Exercise objective: Give back an exact copy of the lines in the records below, from the line that has "beta-1,2,3,4,5,6-Hexachlorocyclohexane + H2O" through the line that has "H2O (R08017, EC", and nothing besides.
Dataset content START
* Phenylpropanoate <=> cis-3-(Carboxy-ethyl)-3,5-cyclo-hexadiene-1,2-diol. Phenylpropanoate + Oxygen + NADH + H+ <=> cis-3-(Carboxy-ethyl)-3,5-cyclo-hexadiene-1,2-diol + NAD+ (R06782, EC 1.14.12.19). Catalysed by 3-phenylpropionate/trans-cinnamate dioxygenase ferredoxin reductase component: M4V62_28555, M4V62_30560; 3-phenylpropionate/trans-cinnamate dioxygenase ferredoxin component: M4V62_31785, M4V62_35125.
* cis-2-Chloro-4-carboxymethylenebut-2-en-1,4-olide <=> 2-Chloromaleylacetate. cis-2-Chloro-4-carboxymethylenebut-2-en-1,4-olide + H2O <=> 2-Chloromaleylacetate (R05511, EC 3.1.1.45). Catalysed by carboxymethylenebutenolidase: M4V62_01760.
* trans-4-Carboxymethylenebut-2-en-4-olide <=> 2-Maleylacetate. trans-4-Carboxymethylenebut-2-en-4-olide + H2O <=> 2-Maleylacetate (R06838, EC 3.1.1.45). Catalysed by carboxymethylenebutenolidase: M4V62_01760.
* D-Mannonate <=> 2-Dehydro-3-deoxy-D-gluconate. D-Mannonate <=> 2-Dehydro-3-deoxy-D-gluconate + H2O (R05606, EC 4.2.1.8). Catalysed by mannonate dehydratase: M4V62_11235, M4V62_41655.
* 2,5-Dichloro-carboxymethylenebut-2-en-4-olide <=> 2,5-Dichloro-4-oxohex-2-enedioate. 2,5-Dichloro-carboxymethylenebut-2-en-4-olide + H2O <=> 2,5-Dichloro-4-oxohex-2-enedioate (R06835, EC 3.1.1.45). Catalysed by carboxymethylenebutenolidase: M4V62_01760.
* 1-Hydroxymethylnaphthalene <=> 1-Naphthaldehyde. 1-Hydroxymethylnaphthalene + NAD+ <=> 1-Naphthaldehyde + NADH + H+ (R06917, EC 1.1.1.1). Catalysed by S-(hydroxymethyl)glutathione dehydrogenase / alcohol dehydrogenase: M4V62_29385, M4V62_33225; acetaldehyde dehydrogenase / alcohol dehydrogenase: adhE; alcohol dehydrogenase, propanol-preferring: M4V62_05135.
* (2-Naphthyl)methanol <=> 2-Naphthaldehyde. (2-Naphthyl)methanol + NAD+ <=> 2-Naphthaldehyde + NADH + H+ (R06927, EC 1.1.1.1). Catalysed by S-(hydroxymethyl)glutathione dehydrogenase / alcohol dehydrogenase: M4V62_29385, M4V62_33225; acetaldehyde dehydrogenase / alcohol dehydrogenase: adhE; alcohol dehydrogenase, propanol-preferring: M4V62_05135.
* Phenylacetonitrile <=> 2-Phenylacetamide. Phenylacetonitrile + H2O <=> 2-Phenylacetamide (R07854, EC 4.2.1.84). Catalysed by nitrile hydratase subunit alpha: nthA.
* 2-Phenylacetamide <=> Phenylacetic acid. 2-Phenylacetamide + H2O <=> Phenylacetic acid + Ammonia (R02540, EC 3.5.1.4). Catalysed by amidase: M4V62_00990, M4V62_02260, M4V62_04910, M4V62_05395.
* alpha-Oxo-benzeneacetic acid <=> Benzaldehyde. alpha-Oxo-benzeneacetic acid <=> Benzaldehyde + CO2 (R01764, EC 4.1.1.7). Catalysed by benzoylformate decarboxylase: mdlC.
* beta-1,2,3,4,5,6-Hexachlorocyclohexane <=> beta-2,3,4,5,6-Pentachlorocyclohexanol. beta-1,2,3,4,5,6-Hexachlorocyclohexane + H2O <=> beta-2,3,4,5,6-Pentachlorocyclohexanol + Hydrochloric acid (R07669, EC 3.8.1.5). Catalysed by haloalkane dehalogenase: M4V62_41630.
* beta-2,3,4,5,6-Pentachlorocyclohexanol <=> beta-2,3,5,6-Tetrachloro-1,4-cyclohexanediol. beta-2,3,4,5,6-Pentachlorocyclohexanol + H2O <=> beta-2,3,5,6-Tetrachloro-1,4-cyclohexanediol + Hydrochloric acid (R07670, EC 3.8.1.5). Catalysed by haloalkane dehalogenase: M4V62_41630.
* Bromoxynil <=> 3,5-Dibromo-4-hydroxybenzamide. Bromoxynil + H2O <=> 3,5-Dibromo-4-hydroxybenzamide (R07780, EC 4.2.1.84). Catalysed by nitrile hydratase subunit alpha: nthA.
* Thiobenzamide <=> Thiobenzamide S-oxide. Thiobenzamide + Oxygen + NADPH + H+ <=> Thiobenzamide S-oxide + NADP+ + H2O (R07836, EC 1.14.13.-). Catalysed by monooxygenase: M4V62_10615.
* Thiobenzamide S-oxide <=> Thiobenzamide S,S-dioxide. Thiobenzamide S-oxide + NADPH + H+ + Oxygen <=> Thiobenzamide S,S-dioxide + NADP+ + H2O (R07837, EC 1.14.13.-). Catalysed by monooxygenase: M4V62_10615.
* Benzonitrile <=> Benzamide. Benzonitrile + H2O <=> Benzamide (R05596, EC 4.2.1.84). Catalysed by nitrile hydratase subunit alpha: nthA.
* Benzamide <=> Benzoate. Benzamide + H2O <=> Benzoate + Ammonia (R05590, EC 3.5.1.4). Catalysed by amidase: M4V62_00990, M4V62_02260, M4V62_04910, M4V62_05395.
* Trinitrotoluene <=> 4-Hydroxylamino-2,6-dinitrotoluene. Trinitrotoluene + 2 NADPH + 2 H+ <=> 4-Hydroxylamino-2,6-dinitrotoluene + 2 NADP+ + H2O (R08014, EC 1.-.-.-). Catalysed by N-ethylmaleimide reductase: M4V62_02895, M4V62_13880, M4V62_32105.
* Trinitrotoluene <=> 4-Hydroxylamino-2,6-dinitrotoluene. Trinitrotoluene + 2 NADH + 2 H+ <=> 4-Hydroxylamino-2,6-dinitrotoluene + 2 NAD+ + H2O (R08017, EC 1.-.-.-). Catalysed by N-ethylmaleimide reductase: M4V62_02895, M4V62_13880, M4V62_32105.
* Trinitrotoluene <=> 2-Hydroxylamino-4,6-dinitrotoluene. Trinitrotoluene + 2 NADH + 2 H+ <=> 2-Hydroxylamino-4,6-dinitrotoluene + 2 NAD+ + H2O (R08042, EC 1.-.-.-). Catalysed by N-ethylmaleimide reductase: M4V62_02895, M4V62_13880, M4V62_32105.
Dataset content END
Expected output:
* beta-1,2,3,4,5,6-Hexachlorocyclohexane <=> beta-2,3,4,5,6-Pentachlorocyclohexanol. beta-1,2,3,4,5,6-Hexachlorocyclohexane + H2O <=> beta-2,3,4,5,6-Pentachlorocyclohexanol + Hydrochloric acid (R07669, EC 3.8.1.5). Catalysed by haloalkane dehalogenase: M4V62_41630.
* beta-2,3,4,5,6-Pentachlorocyclohexanol <=> beta-2,3,5,6-Tetrachloro-1,4-cyclohexanediol. beta-2,3,4,5,6-Pentachlorocyclohexanol + H2O <=> beta-2,3,5,6-Tetrachloro-1,4-cyclohexanediol + Hydrochloric acid (R07670, EC 3.8.1.5). Catalysed by haloalkane dehalogenase: M4V62_41630.
* Bromoxynil <=> 3,5-Dibromo-4-hydroxybenzamide. Bromoxynil + H2O <=> 3,5-Dibromo-4-hydroxybenzamide (R07780, EC 4.2.1.84). Catalysed by nitrile hydratase subunit alpha: nthA.
* Thiobenzamide <=> Thiobenzamide S-oxide. Thiobenzamide + Oxygen + NADPH + H+ <=> Thiobenzamide S-oxide + NADP+ + H2O (R07836, EC 1.14.13.-). Catalysed by monooxygenase: M4V62_10615.
* Thiobenzamide S-oxide <=> Thiobenzamide S,S-dioxide. Thiobenzamide S-oxide + NADPH + H+ + Oxygen <=> Thiobenzamide S,S-dioxide + NADP+ + H2O (R07837, EC 1.14.13.-). Catalysed by monooxygenase: M4V62_10615.
* Benzonitrile <=> Benzamide. Benzonitrile + H2O <=> Benzamide (R05596, EC 4.2.1.84). Catalysed by nitrile hydratase subunit alpha: nthA.
* Benzamide <=> Benzoate. Benzamide + H2O <=> Benzoate + Ammonia (R05590, EC 3.5.1.4). Catalysed by amidase: M4V62_00990, M4V62_02260, M4V62_04910, M4V62_05395.
* Trinitrotoluene <=> 4-Hydroxylamino-2,6-dinitrotoluene. Trinitrotoluene + 2 NADPH + 2 H+ <=> 4-Hydroxylamino-2,6-dinitrotoluene + 2 NADP+ + H2O (R08014, EC 1.-.-.-). Catalysed by N-ethylmaleimide reductase: M4V62_02895, M4V62_13880, M4V62_32105.
* Trinitrotoluene <=> 4-Hydroxylamino-2,6-dinitrotoluene. Trinitrotoluene + 2 NADH + 2 H+ <=> 4-Hydroxylamino-2,6-dinitrotoluene + 2 NAD+ + H2O (R08017, EC 1.-.-.-). Catalysed by N-ethylmaleimide reductase: M4V62_02895, M4V62_13880, M4V62_32105.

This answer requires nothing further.